• **RECORDED INFORMATION**:

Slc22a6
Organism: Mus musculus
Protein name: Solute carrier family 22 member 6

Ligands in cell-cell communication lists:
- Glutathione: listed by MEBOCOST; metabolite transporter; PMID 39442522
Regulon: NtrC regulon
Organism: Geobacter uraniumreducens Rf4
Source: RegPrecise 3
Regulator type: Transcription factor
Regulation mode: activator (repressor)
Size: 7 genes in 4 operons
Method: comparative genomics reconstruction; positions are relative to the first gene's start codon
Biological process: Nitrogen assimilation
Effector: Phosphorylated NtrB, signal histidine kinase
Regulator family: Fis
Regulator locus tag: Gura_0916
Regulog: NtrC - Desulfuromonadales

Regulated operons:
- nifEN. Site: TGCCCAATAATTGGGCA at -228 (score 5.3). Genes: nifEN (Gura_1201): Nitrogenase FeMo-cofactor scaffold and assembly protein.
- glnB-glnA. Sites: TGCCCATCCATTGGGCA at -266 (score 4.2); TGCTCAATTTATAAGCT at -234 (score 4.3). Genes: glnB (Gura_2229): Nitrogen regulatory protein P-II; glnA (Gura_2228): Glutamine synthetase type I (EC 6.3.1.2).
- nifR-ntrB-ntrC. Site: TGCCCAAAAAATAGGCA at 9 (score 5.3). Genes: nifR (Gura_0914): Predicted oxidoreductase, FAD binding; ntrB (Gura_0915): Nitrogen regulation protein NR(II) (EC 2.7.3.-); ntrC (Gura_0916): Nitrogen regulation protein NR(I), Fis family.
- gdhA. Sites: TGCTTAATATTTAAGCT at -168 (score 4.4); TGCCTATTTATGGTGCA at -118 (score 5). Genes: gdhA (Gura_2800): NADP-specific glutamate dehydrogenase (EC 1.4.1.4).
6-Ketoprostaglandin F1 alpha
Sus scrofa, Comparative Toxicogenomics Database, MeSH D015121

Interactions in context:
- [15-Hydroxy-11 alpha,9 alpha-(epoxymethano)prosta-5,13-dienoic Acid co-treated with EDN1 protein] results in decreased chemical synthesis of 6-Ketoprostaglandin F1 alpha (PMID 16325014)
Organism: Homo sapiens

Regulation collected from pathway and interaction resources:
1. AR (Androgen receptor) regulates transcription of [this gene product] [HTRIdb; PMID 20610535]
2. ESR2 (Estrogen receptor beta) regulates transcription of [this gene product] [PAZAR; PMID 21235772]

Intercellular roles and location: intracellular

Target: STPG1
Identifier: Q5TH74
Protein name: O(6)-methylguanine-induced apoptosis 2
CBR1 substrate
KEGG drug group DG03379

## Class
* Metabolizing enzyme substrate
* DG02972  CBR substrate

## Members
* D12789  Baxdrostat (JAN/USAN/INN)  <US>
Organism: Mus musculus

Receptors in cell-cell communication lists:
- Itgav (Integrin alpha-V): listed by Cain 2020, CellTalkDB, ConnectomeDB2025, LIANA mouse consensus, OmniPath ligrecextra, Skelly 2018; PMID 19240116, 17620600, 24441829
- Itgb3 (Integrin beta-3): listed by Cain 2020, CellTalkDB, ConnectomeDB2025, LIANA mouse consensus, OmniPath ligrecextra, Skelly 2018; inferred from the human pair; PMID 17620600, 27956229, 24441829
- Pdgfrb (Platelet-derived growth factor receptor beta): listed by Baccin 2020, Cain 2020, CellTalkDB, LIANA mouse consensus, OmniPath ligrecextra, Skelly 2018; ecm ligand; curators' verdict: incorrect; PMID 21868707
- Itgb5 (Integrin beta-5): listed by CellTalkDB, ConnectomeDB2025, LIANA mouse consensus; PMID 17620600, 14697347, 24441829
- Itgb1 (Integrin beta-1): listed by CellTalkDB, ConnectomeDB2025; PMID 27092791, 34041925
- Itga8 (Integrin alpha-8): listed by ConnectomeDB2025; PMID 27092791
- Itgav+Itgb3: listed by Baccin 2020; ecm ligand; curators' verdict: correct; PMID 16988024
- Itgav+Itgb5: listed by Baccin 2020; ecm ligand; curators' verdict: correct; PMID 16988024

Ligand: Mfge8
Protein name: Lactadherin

• **THE TASK**:
Output the entries above in their entirety, exactly as written.

• **EXERCISE ANSWER**:
Slc22a6
Organism: Mus musculus
Protein name: Solute carrier family 22 member 6

Ligands in cell-cell communication lists:
- Glutathione: listed by MEBOCOST; metabolite transporter; PMID 39442522
Regulon: NtrC regulon
Organism: Geobacter uraniumreducens Rf4
Source: RegPrecise 3
Regulator type: Transcription factor
Regulation mode: activator (repressor)
Size: 7 genes in 4 operons
Method: comparative genomics reconstruction; positions are relative to the first gene's start codon
Biological process: Nitrogen assimilation
Effector: Phosphorylated NtrB, signal histidine kinase
Regulator family: Fis
Regulator locus tag: Gura_0916
Regulog: NtrC - Desulfuromonadales

Regulated operons:
- nifEN. Site: TGCCCAATAATTGGGCA at -228 (score 5.3). Genes: nifEN (Gura_1201): Nitrogenase FeMo-cofactor scaffold and assembly protein.
- glnB-glnA. Sites: TGCCCATCCATTGGGCA at -266 (score 4.2); TGCTCAATTTATAAGCT at -234 (score 4.3). Genes: glnB (Gura_2229): Nitrogen regulatory protein P-II; glnA (Gura_2228): Glutamine synthetase type I (EC 6.3.1.2).
- nifR-ntrB-ntrC. Site: TGCCCAAAAAATAGGCA at 9 (score 5.3). Genes: nifR (Gura_0914): Predicted oxidoreductase, FAD binding; ntrB (Gura_0915): Nitrogen regulation protein NR(II) (EC 2.7.3.-); ntrC (Gura_0916): Nitrogen regulation protein NR(I), Fis family.
- gdhA. Sites: TGCTTAATATTTAAGCT at -168 (score 4.4); TGCCTATTTATGGTGCA at -118 (score 5). Genes: gdhA (Gura_2800): NADP-specific glutamate dehydrogenase (EC 1.4.1.4).
6-Ketoprostaglandin F1 alpha
Sus scrofa, Comparative Toxicogenomics Database, MeSH D015121

Interactions in context:
- [15-Hydroxy-11 alpha,9 alpha-(epoxymethano)prosta-5,13-dienoic Acid co-treated with EDN1 protein] results in decreased chemical synthesis of 6-Ketoprostaglandin F1 alpha (PMID 16325014)
Organism: Homo sapiens

Regulation collected from pathway and interaction resources:
1. AR (Androgen receptor) regulates transcription of [this gene product] [HTRIdb; PMID 20610535]
2. ESR2 (Estrogen receptor beta) regulates transcription of [this gene product] [PAZAR; PMID 21235772]

Intercellular roles and location: intracellular

Target: STPG1
Identifier: Q5TH74
Protein name: O(6)-methylguanine-induced apoptosis 2
CBR1 substrate
KEGG drug group DG03379

## Class
* Metabolizing enzyme substrate
* DG02972  CBR substrate

## Members
* D12789  Baxdrostat (JAN/USAN/INN)  <US>
Organism: Mus musculus

Receptors in cell-cell communication lists:
- Itgav (Integrin alpha-V): listed by Cain 2020, CellTalkDB, ConnectomeDB2025, LIANA mouse consensus, OmniPath ligrecextra, Skelly 2018; PMID 19240116, 17620600, 24441829
- Itgb3 (Integrin beta-3): listed by Cain 2020, CellTalkDB, ConnectomeDB2025, LIANA mouse consensus, OmniPath ligrecextra, Skelly 2018; inferred from the human pair; PMID 17620600, 27956229, 24441829
- Pdgfrb (Platelet-derived growth factor receptor beta): listed by Baccin 2020, Cain 2020, CellTalkDB, LIANA mouse consensus, OmniPath ligrecextra, Skelly 2018; ecm ligand; curators' verdict: incorrect; PMID 21868707
- Itgb5 (Integrin beta-5): listed by CellTalkDB, ConnectomeDB2025, LIANA mouse consensus; PMID 17620600, 14697347, 24441829
- Itgb1 (Integrin beta-1): listed by CellTalkDB, ConnectomeDB2025; PMID 27092791, 34041925
- Itga8 (Integrin alpha-8): listed by ConnectomeDB2025; PMID 27092791
- Itgav+Itgb3: listed by Baccin 2020; ecm ligand; curators' verdict: correct; PMID 16988024
- Itgav+Itgb5: listed by Baccin 2020; ecm ligand; curators' verdict: correct; PMID 16988024

Ligand: Mfge8
Protein name: Lactadherin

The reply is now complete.